Time with people have changed. When you realize you could have lost it all, you suddenly want it all back and every second counts. And then when someone tells you you are acting dumb for wanting to spend time with someone, its just like you dont get it. So as I sit here with MY family tonight, I remember what is important. I remember I have a place where people love me and dont judge me for how I live or what I want to do. Its a horrible feeling to not be able to share everything good in your life because someone will be there to find one negative thing about it and keep reminding you about it. I dont have time to have that in my life nor do I feel like I need it. Luckily my husband and son are always here to remind me of that. 
Its just been a really hard week. I got home after an amazing service at church and felt like I could kick this week in the butt but it somehow has fallen apart like always. The one good thing is that my sister and her family are in and that has helped. Even if I have gotten to spend a short amount of time with them, it has been time well spent. I dont get to see them very often and since I dont have a job, I like to take the opportunity to see them before they go home. They have such busy lives in GA that its hard for them to get away. And they have so many friends and family here that I think they are just as busy here as they are at home if not busier running around. Like I said, even though its a short time, at least its some time. 

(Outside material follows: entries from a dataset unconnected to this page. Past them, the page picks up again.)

One subsystem of AGORA2 Bacillus cereus VD146, a genome-scale metabolic model of Bacillus cereus VD146, version 2.01: 21 reactions and 50 genes.

1. alpha-amino acid:NADP+ oxidoreductase (deaminating)
   alpha-Amino acid + H2O + NADP+ <=> 2-Oxocarboxylate + NADPH + Ammonium  (cytosol)
   Genes: WP_002015088.1 or IK1_RS20150

2. L-amino-aicd:NAD+ oxidoreductase (deaminating)
   H2O + L-2-Amino acid + NAD+ <=> 2-Oxocarboxylate + NADH + Ammonium  (cytosol)
   Genes: IK1_RS20150 or WP_002015088.1

3. 2-Oxo-acid carboxy-lyase
   2-Oxocarboxylate + H+ <=> Aldehyde + CO2  (cytosol)
   Genes: IK1_RS12610

4. primary_alcohol:NAD+ oxidoreductase
   Primary alcohol + NAD+ <=> Aldehyde + H+ + NADH  (cytosol)
   Genes: WP_016120297.1 or IK1_RS02245 or IK1_RS21165 or IK1_RS10915 or IK1_RS12865 or WP_002128541.1

5. D-Amino acid:pyruvate aminotransferase
   D-Amino acid + H+ + Pyruvate <=> 2-Oxocarboxylate + D-alanine  (cytosol)
   Genes: WP_002129974.1 or WP_012260874.1

6. ADP:alpha-D-aldose-1-phosphate adenylyltransferase
   ADP + beta-L-Aldose 1-phosphate <=> ADP-aldose + phosphate  (cytosol)
   Genes: WP_002126309.1

7. Amide hydrolase
   Amide + H2O <=> R total + Ammonium  (cytosol)
   Genes: (WP_002127247.1 or IK1_RS11040 or IK1_RS29345) or (WP_016119298.1 or IK1_RS01825 or IK1_RS01830) or (IK1_RS14580 or WP_016120438.1 or IK1_RS13160 or IK1_RS15355 or WP_016120508.1 or WP_016120324.1)

8. cyclic 2,3-diphosphoglycerate synthase
   2,3-bisphosphonato-D-glycerate(5-) + ATP + H+ <=> ADP + Cyclic 2,3-bisphospho-D-glycerate + phosphate  (cytosol)
   Genes: IK1_RS27090 or WP_016121241.1

9. 2-Deoxyribonucleoside triphosphate:oxydized-thioredoxin 2-oxidoreductase
   2-Deoxyribonucleoside triphosphate + H2O + Oxidized thioredoxin <=> Ribonucleoside triphosphate + Reduced thioredoxin  (cytosol)
   Genes: WP_002167839.1

10. D-Glyceraldehyde 3-phosphate phosphatase
   L-arginine + Glyceraldehyde 3-phosphate <=> H+ + L-N2-(2-Carboxyethyl)arginine + phosphate  (cytosol)
   Genes: IK1_RS25720 or WP_002068497.1 or IK1_RS25475 or WP_002034893.1

11. Carboxylic Acid Dissociation, EC 4.2.1.1
   CO2 + H2O <=> H+ + Bicarbonate  (cytosol)
   Genes: IK1_RS23190 or WP_002015742.1 or IK1_RS24595 or WP_002129867.1

12. Peptidylproline Cis-Trans-Isomerase, EC 5.2.1.8
   Peptidylproline-(Omega=0) <=> Peptidylproline-(Omega=180)  (cytosol)
   Genes: WP_002011303.1

13. Histone Acetyltransferase, EC 2.3.1.48
   Histone-N6-Acetyl-L-Lysine + CoA <=> Histone-L-Lysine + Acetyl-CoA  (cytosol)
   Genes: WP_016120148.1

14. S-Adenosyl-L-Methionine:tRNA Guanine N7-Methyltransferase;, EC 2.1.1.33
   tRNA-Containing-N7-Methylguanine + S-Adenosyl-L-homocysteine + H+ <=> tRNA-Guanine + S-Adenosyl-L-methionine  (cytosol)
   Genes: WP_016121271.1 or WP_016119713.1 or WP_016119708.1

15. alcohol:NAD+ oxidoreductase
   2-Hydroxymethylnaphthalene + NAD+ <=> 2-Naphthaldehyde + H+ + NADH  (cytosol)
   Genes: WP_002128541.1 or WP_016120297.1 or IK1_RS21165 or IK1_RS02245 or IK1_RS10915 or IK1_RS12865

16. alcohol:NAD+ oxidoreductase
   1-Hydroxymethylnaphthalene + NAD+ <=> 1-Naphthaldehyde + H+ + NADH  (cytosol)
   Genes: IK1_RS21165 or WP_016120297.1 or IK1_RS02245 or IK1_RS12865 or IK1_RS10915 or WP_002128541.1

17. [Acetyl-CoA carboxylase] phosphate phosphohydrolase
   [Acetyl-CoA carboxylase] phosphate + H2O <=> [Acetyl-CoA carboxylase] + H+ + phosphate  (cytosol)
   Genes: WP_016120541.1 or WP_002143871.1

18. Peroxidase (Multiple Substrates), EC 1.11.1.21, 1.11.1.6, 1.11.1.7
   Hydrogen peroxide + methanol => formaldehyde + 2 H2O  (cytosol)
   Genes: IK1_RS14470 or IK1_RS05930 or IK1_RS23085 or WP_016120429.1 or WP_016119811.1

19. Secondary_alcohol:NAD+ oxidoreductase
   Secondary alcohol + NAD+ <=> H+ + Ketone + NADH  (cytosol)
   Genes: WP_016120297.1 or IK1_RS21165 or IK1_RS02245 or IK1_RS12865 or IK1_RS10915 or WP_002128541.1

20. CTP:D-Tagatose 6-Phosphate 1-Phosphotransferase
   D-tagatofuranose 6-phosphate(2-) + CTP <=> D-tagatofuranose 1,6-bisphosphate(4-) + CDP + H+  (cytosol)
   Genes: IK1_RS26580 or WP_002170085.1 or IK1_RS26575

21. ITP:D-Tagatose 6-Phosphate 1-Phosphotransferase
   D-tagatofuranose 6-phosphate(2-) + ITP(3-) <=> D-tagatofuranose 1,6-bisphosphate(4-) + H+ + IDP(3-)  (cytosol)
   Genes: IK1_RS26580 or WP_002170085.1 or IK1_RS26575

Genes: WP_002015088.1, IK1_RS20150, WP_002126309.1, WP_002127247.1, IK1_RS11040, IK1_RS29345, WP_016119298.1, IK1_RS01825, IK1_RS01830, IK1_RS14580, WP_016120438.1, IK1_RS13160, IK1_RS15355, WP_016120508.1, WP_016120324.1, IK1_RS27090, WP_016121241.1, WP_002167839.1, IK1_RS25720, WP_002068497.1, IK1_RS25475, WP_002034893.1, IK1_RS23190, WP_002015742.1, IK1_RS24595, WP_002129867.1, WP_002011303.1, WP_016120148.1, WP_016121271.1, WP_016119713.1, WP_016119708.1, IK1_RS12610, WP_002128541.1, WP_016120297.1, IK1_RS21165, IK1_RS02245, IK1_RS10915, IK1_RS12865, WP_016120541.1, WP_002143871.1, IK1_RS14470, IK1_RS05930, IK1_RS23085, WP_016120429.1, WP_016119811.1, WP_002129974.1, WP_012260874.1, IK1_RS26580, WP_002170085.1, IK1_RS26575

Subsystem: Miscellaneous
- H+ + Nicotinamide adenine dinucleotide phosphate - reduced + Trans-Tetradec-2-enoyl-[acyl-carrier protein] → Myristoyl-ACP (n-C14:0ACP) + Nicotinamide adenine dinucleotide phosphate in the cytosol. Enoyl-[acyl-carrier-protein] reductase (NADPH) (n-C14:0) (EC 2.3.1.86), encoded by CPMLCC_03451. MetaNetX MNXR97852.
- Acetoacetyl-ACP + H+ + Nicotinamide adenine dinucleotide phosphate - reduced ⇌ (3R)-3-Hydroxyacyl-[acyl-carrier protein] + Nicotinamide adenine dinucleotide phosphate in the cytosol. 3-oxoacyl-[acyl-carrier-protein] reductase (n-C4:0) (EC 1.1.1.100), encoded by CPMLCC_00893 or CPMLCC_01687 or CPMLCC_04668. MetaNetX MNXR94950.
- (3R)-3-Hydroxyacyl-[acyl-carrier protein] → But-2-enoyl-[acyl-carrier protein] + H2O in the cytosol. 3-hydroxyacyl-[acyl-carrier-protein] dehydratase (n-C4:0) (EC 4.2.1.58), encoded by CPMLCC_01321 or CPMLCC_03454. MetaNetX MNXR94885.
- 2 D-Alanine + ATP ⇌ ADP + D-Alanyl-D-alanine + H+ + Phosphate in the cytosol. D-alanine-D-alanine ligase (reversible) (EC 6.3.2.4), encoded by CPMLCC_00080. Rhea 11224, 11225; KEGG R01150; MetaNetX MNXR95678.
- D-Alanyl-D-alanine + ATP + UDP-N-acetylmuramoyl-L-alanyl-D-gamma-glutamyl-meso-2,6-diaminopimelate → ADP + H+ + Phosphate + UDP-N-acetylmuramoyl-L-alanyl-D-glutamyl-meso-2,6-diaminopimeloyl-D-alanyl-D-alanine in the cytosol. UDP-N-acetylmuramoyl-L-alanyl-D-glutamyl-meso-2,6-diaminopimeloyl-D-alanyl-D-alanine synthetase (EC 6.3.2.10), encoded by CPMLCC_00063. MetaNetX MNXR105094.
- Undecaprenyl phosphate + UDP-N-acetylmuramoyl-L-alanyl-D-glutamyl-meso-2,6-diaminopimeloyl-D-alanyl-D-alanine → Undecaprenyl-diphospho-N-acetylmuramoyl-L-alanyl-D-glutamyl-meso-2,6-diaminopimeloyl-D-alanyl-D-alanine + UMP in the cytosol. Phospho-N-acetylmuramoyl-pentapeptide-transferase (meso-2,6-diaminopimelate) (EC 2.7.8.13), encoded by CPMLCC_00064. MetaNetX MNXR102373.
- UDP-N-acetyl-D-glucosamine + Undecaprenyl-diphospho-N-acetylmuramoyl-L-alanyl-D-glutamyl-meso-2,6-diaminopimeloyl-D-alanyl-D-alanine → H+ + Undecaprenyl-diphospho-N-acetylmuramoyl-(N-acetylglucosamine)-L-ala-D-glu-meso-2,6-diaminopimeloyl-D-ala-D-ala + UDP in the cytosol. UDP-N-acetylglucosamine-N-acetylmuramyl-(pentapeptide)pyrophosphoryl-undecaprenol N-acetylglucosamine transferase (EC 2.4.1.227), encoded by CPMLCC_00075. Rhea 31227, 31228; KEGG R05032, R06174; MetaNetX MNXR139325.
- Ethanolamine → Acetaldehyde + Ammonium in the cytosol. Ethanolamine ammonia-lyase (EC 4.3.1.7), encoded by CPMLCC_04893 or (CPMLCC_04892 and CPMLCC_04893). Rhea 15313, 15314; KEGG R00749; MetaNetX MNXR97968.
- ATP [cytosol] + Coenzyme A [cytosol] + Decanoate (n-C10:0) [periplasm] + H+ [periplasm] → AMP [cytosol] + Decanoyl-CoA (n-C10:0CoA) [cytosol] + H+ [cytosol] + Diphosphate [cytosol]. Fatty-acid-CoA ligase (decanoate transport via vectoral Co-A coupling), encoded by CPMLCC_02341 or CPMLCC_02597. MetaNetX MNXR99142.
- Decanoyl-CoA (n-C10:0CoA) + H2O → Coenzyme A + Decanoate (n-C10:0) + H+ in the cytosol. Fatty-acid-CoA thioesterase (decanoate) (EC 3.1.2.2), encoded by CPMLCC_03568. MetaNetX MNXR99127.
- Acyl carrier protein + ATP + Decanoate (n-C10:0) → AMP + Decanoyl-ACP (n-C10:0ACP) + Diphosphate in the cytosol. Acyl-[acyl-carrier-protein] synthetase  (n-C10:0) (EC 6.2.1.20), encoded by CPMLCC_02003 or (CPMLCC_00894 and CPMLCC_01233). MetaNetX MNXR95147.
- Decanoyl-ACP (n-C10:0ACP) + H2O → Acyl carrier protein + Decanoate (n-C10:0) + H+ in the cytosol. Fatty-acyl-ACP hydrolase (EC 3.1.2.21), no gene assigned. MetaNetX MNXR99086.
- Acyl carrier protein + ATP + Tetradecanoate (n-C14:0) → AMP + Myristoyl-ACP (n-C14:0ACP) + Diphosphate in the cytosol. Acyl-[acyl-carrier-protein] synthetase (n-C14:0) (EC 6.2.1.20), encoded by CPMLCC_02003 or (CPMLCC_00894 and CPMLCC_01233). MetaNetX MNXR95138.
- Acyl carrier protein + ATP + Hexadecanoate (n-C16:0) → AMP + Palmitoyl-ACP (n-C16:0ACP) + Diphosphate in the cytosol. Acyl-[acyl-carrier-protein] synthetase  (n-C16:0) (EC 6.2.1.20), encoded by CPMLCC_02003 or (CPMLCC_00894 and CPMLCC_01233). MetaNetX MNXR95142.
- Acyl carrier protein + ATP + Octadecenoate (n-C18:1) → AMP + Cis-octadec-11-enoyl-[acyl-carrier protein] (n-C18:1) + Diphosphate in the cytosol. Acyl-[acyl-carrier-protein] synthetase  (n-C18:1), encoded by CPMLCC_02003 or (CPMLCC_00894 and CPMLCC_01233). MetaNetX MNXR95144.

If I have learned anything this past year its that you have to live your life the way you want it and the way that God has planned it out to be. If following him means putting other stuff on hold that do it. Petty stuff that filled your heart and life before shouldnt be there. And most of all, I have learned that with God and my family, I can get through anything. Thanks to everyone who ever said a prayer for me this past year. Its been hard and I hope it just gets easier from here. With me going back to school and Drew starting school and money issues as always and praying for a job, it is still hard. But I pray God guides us through it. Somehow we still have a house and 2 cars and the electric and water has been on for more than a month now finally. We are struggling but I know the only person that can help is God. We have depended on him so much and still do. He gave me a son 5 years ago and a husband almost 3 years ago and I am forever grateful to say that I have never been closer to him than I am right now. I look forward to the future and again.. thanks everyone for coming along the ride with me=)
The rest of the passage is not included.